DTAA are agreements entered into by the government of India with the government of other countries.
Effect of DTAA
a) If no liability is imposed under the Income tax Act on a particular income, then no liability will arise on that income.
b) If the tax liability is imposed by the act on a particular and there’s a difference between the provision of the act and the agreement then the provision or the conditions of agreement which is more beneficial to the assessee can be enforced.
c) Any term used but not defined in the Act or in the DTAA shall, unless the context otherwise requires, and isn’t inconsistent with the provisions of the Act or the agreement, have the same meaning assigned to it in the notification issued by the central government in the official gazette in this behalf.
Two methods of granting relief under DTAA [bilateral relief] Exemption method
Tax credit method
Conditions for claiming relief:
1. The income should have been taxed in both the contracting countries. 2. Proof of income having suffered double taxation has to be provided.
3. If there is no tax treaty with the country levying double tax; then relief can be granted unilaterally u/s 91.
DTAA- Sec 90A
Between two specified associations, adopted for levy of tax. - Section 90A Meaning
Specified association: notified institutions, associations are bodies functioning under any law for the time being in force either in India or the specified territory outside India.
Specified territory: Any area outside India notified for the purposes of this section.
Adoption of agreement specified association in India may enter into an agreement with any specified association in the specified territory outside India.
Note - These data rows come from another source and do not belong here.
hsa-miR-4508, hsa-miR-450a-1-3p, hsa-miR-450b-5p, hsa-miR-4510, hsa-miR-4513, hsa-miR-4514, hsa-miR-4516, hsa-miR-4518, hsa-miR-452-3p, hsa-miR-452-5p, hsa-miR-4525, hsa-miR-4527, hsa-miR-4531, hsa-miR-4534, hsa-miR-4537, hsa-miR-454-3p, hsa-miR-4635, hsa-miR-4638-5p, hsa-miR-4639-3p, hsa-miR-4645-5p, hsa-miR-4646-5p, hsa-miR-4649-3p, hsa-miR-4650-3p, hsa-miR-4651, hsa-miR-4656,
hsa-miR-4658, hsa-miR-4661-3p, hsa-miR-4662a-5p, hsa-miR-4664-5p, hsa-miR-4665-5p, hsa-miR-4667-3p, hsa-miR-4667-5p, hsa-miR-4668-3p, hsa-miR-4668-5p, hsa-miR-4673, hsa-miR-4675, hsa-miR-4676-3p, hsa-miR-4684-5p, hsa-miR-4687-5p, hsa-miR-4691-5p, hsa-miR-4692, hsa-miR-4695-5p, hsa-miR-4697-5p, hsa-miR-4698, hsa-miR-4700-3p, hsa-miR-4700-5p, hsa-miR-4701-5p, hsa-miR-4705, hsa-miR-4706, hsa-miR-4708-5p,
hsa-miR-4709-5p, hsa-miR-4710, hsa-miR-4712-3p, hsa-miR-4712-5p, hsa-miR-4715-3p, hsa-miR-4716-5p, hsa-miR-4717-5p, hsa-miR-4722-3p, hsa-miR-4722-5p, hsa-miR-4723-5p, hsa-miR-4725-3p, hsa-miR-4726-3p, hsa-miR-4727-3p, hsa-miR-4728-5p, hsa-miR-4731-3p, hsa-miR-4731-5p, hsa-miR-4732-3p, hsa-miR-4733-5p, hsa-miR-4740-3p, hsa-miR-4741, hsa-miR-4744, hsa-miR-4749-5p, hsa-miR-4755-3p, hsa-miR-4756-3p, hsa-miR-4760-3p,
hsa-miR-4762-3p, hsa-miR-4763-3p, hsa-miR-4764-5p, hsa-miR-4768-3p, hsa-miR-4768-5p, hsa-miR-4770, hsa-miR-4772-3p, hsa-miR-4773, hsa-miR-4774-5p, hsa-miR-4777-5p, hsa-miR-4778-5p, hsa-miR-4781-3p, hsa-miR-4782-3p, hsa-miR-4784, hsa-miR-4786-5p, hsa-miR-4793-3p, hsa-miR-4795-5p, hsa-miR-4796-3p, hsa-miR-4797-5p, hsa-miR-4799-5p, hsa-miR-4801, hsa-miR-4802-3p, hsa-miR-484, hsa-miR-485-3p, hsa-miR-485-5p,
hsa-miR-487a-5p, hsa-miR-487b-5p, hsa-miR-491-5p, hsa-miR-493-3p, hsa-miR-495-5p, hsa-miR-497-5p, hsa-miR-498-5p, hsa-miR-4999-3p, hsa-miR-5000-5p, hsa-miR-5001-5p, hsa-miR-5008-5p, hsa-miR-500b-3p, hsa-miR-5010-5p, hsa-miR-504-3p, hsa-miR-504-5p, hsa-miR-5047, hsa-miR-508-3p, hsa-miR-508-5p, hsa-miR-5089-3p, hsa-miR-5089-5p, hsa-miR-509-3-5p, hsa-miR-509-5p, hsa-miR-510-3p, hsa-miR-510-5p, hsa-miR-512-3p,
hsa-miR-512-5p, hsa-miR-513a-3p, hsa-miR-513b-3p, hsa-miR-513c-3p, hsa-miR-513c-5p, hsa-miR-514a-5p, hsa-miR-514b-5p, hsa-miR-516a-3p, hsa-miR-516b-3p, hsa-miR-5186, hsa-miR-5189-3p, hsa-miR-5189-5p, hsa-miR-518a-5p, hsa-miR-518d-5p, hsa-miR-518e-5p, hsa-miR-518f-5p, hsa-miR-5197-3p, hsa-miR-519a-3p, hsa-miR-519a-5p, hsa-miR-519b-3p, hsa-miR-519b-5p, hsa-miR-519c-3p, hsa-miR-519c-5p, hsa-miR-519d-3p, hsa-miR-520a-3p,
hsa-miR-520a-5p, hsa-miR-520b-3p, hsa-miR-520c-3p, hsa-miR-520c-5p, hsa-miR-520d-3p, hsa-miR-520e-3p, hsa-miR-520f-5p, hsa-miR-520g-3p, hsa-miR-520h, hsa-miR-522-5p, hsa-miR-523-5p, hsa-miR-525-5p, hsa-miR-526a-5p, hsa-miR-526b-3p, hsa-miR-526b-5p, hsa-miR-527, hsa-miR-532-3p, hsa-miR-539-3p, hsa-miR-541-3p, hsa-miR-544a, hsa-miR-548ad-3p, hsa-miR-548ah-5p, hsa-miR-548aj-5p, hsa-miR-548an, hsa-miR-548aw,
hsa-miR-548az-5p, hsa-miR-548c-3p, hsa-miR-548e-5p, hsa-miR-548f-5p, hsa-miR-548g-5p, hsa-miR-548l, hsa-miR-548s, hsa-miR-548t-5p, hsa-miR-548u, hsa-miR-548v, hsa-miR-548x-5p, hsa-miR-550a-3p, hsa-miR-552-3p, hsa-miR-556-3p, hsa-miR-556-5p, hsa-miR-5571-5p, hsa-miR-5572, hsa-miR-5579-5p, hsa-miR-5580-5p, hsa-miR-5582-5p, hsa-miR-5584-5p, hsa-miR-5585-3p, hsa-miR-5585-5p, hsa-miR-5586-5p, hsa-miR-5588-3p,
History of stillbirth
Homo sapiens, Human Phenotype Ontology gene annotations

One or more previous pregnancies resulted in stillbirth, defined as death of a fetus in the later stages of pregnancy (definitions in the literature vary, with cut-offs ranging from 20 to 28 weeks gestation).

Identifier: HP:0032468
Parent terms: is a Past obstetric history

Genes with this phenotype in their diseases (1):
- NLRP7 (NLR family pyrin domain containing 7): hydatidiform mole, recurrent, 1 (OMIM:231090, 2/5)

Through notification in the official gazette, the central Government may make such provisions necessary for adopting and implementing such agreement. Purpose of adoption
a) Granting of relief in respect of –
Income which have suffered tax under both Indian tax laws and those of specified territory outside India, or;
Income tax chargeable under this act and under the corresponding law in force in that specified territory outside India to promote mutual economic relations, trade and investment, or
b) Avoidance of double taxation of income under Indian law and those governing the specified territory; or
c) Exchange of information for the prevention of evasion or avoidance of income tax chargeable in both in India and specified territory , or investigation of cases of such evasion or avoidance, or
d) Recovery of income –tax – tax under laws of both the countries/ territories. Section 91 unilateral relief
Conditions
a) The assessee must have been resident in India in the relevant PY. b) The income must have accrued or arisen outside India during that PY.
c) The assessee must have paid the tax either by deduction or otherwise in respect of such income as per the law of the foreign country.
d) There should be no reciprocal agreement of relief or avoidance from double taxation with the country where income has accrued or arisen.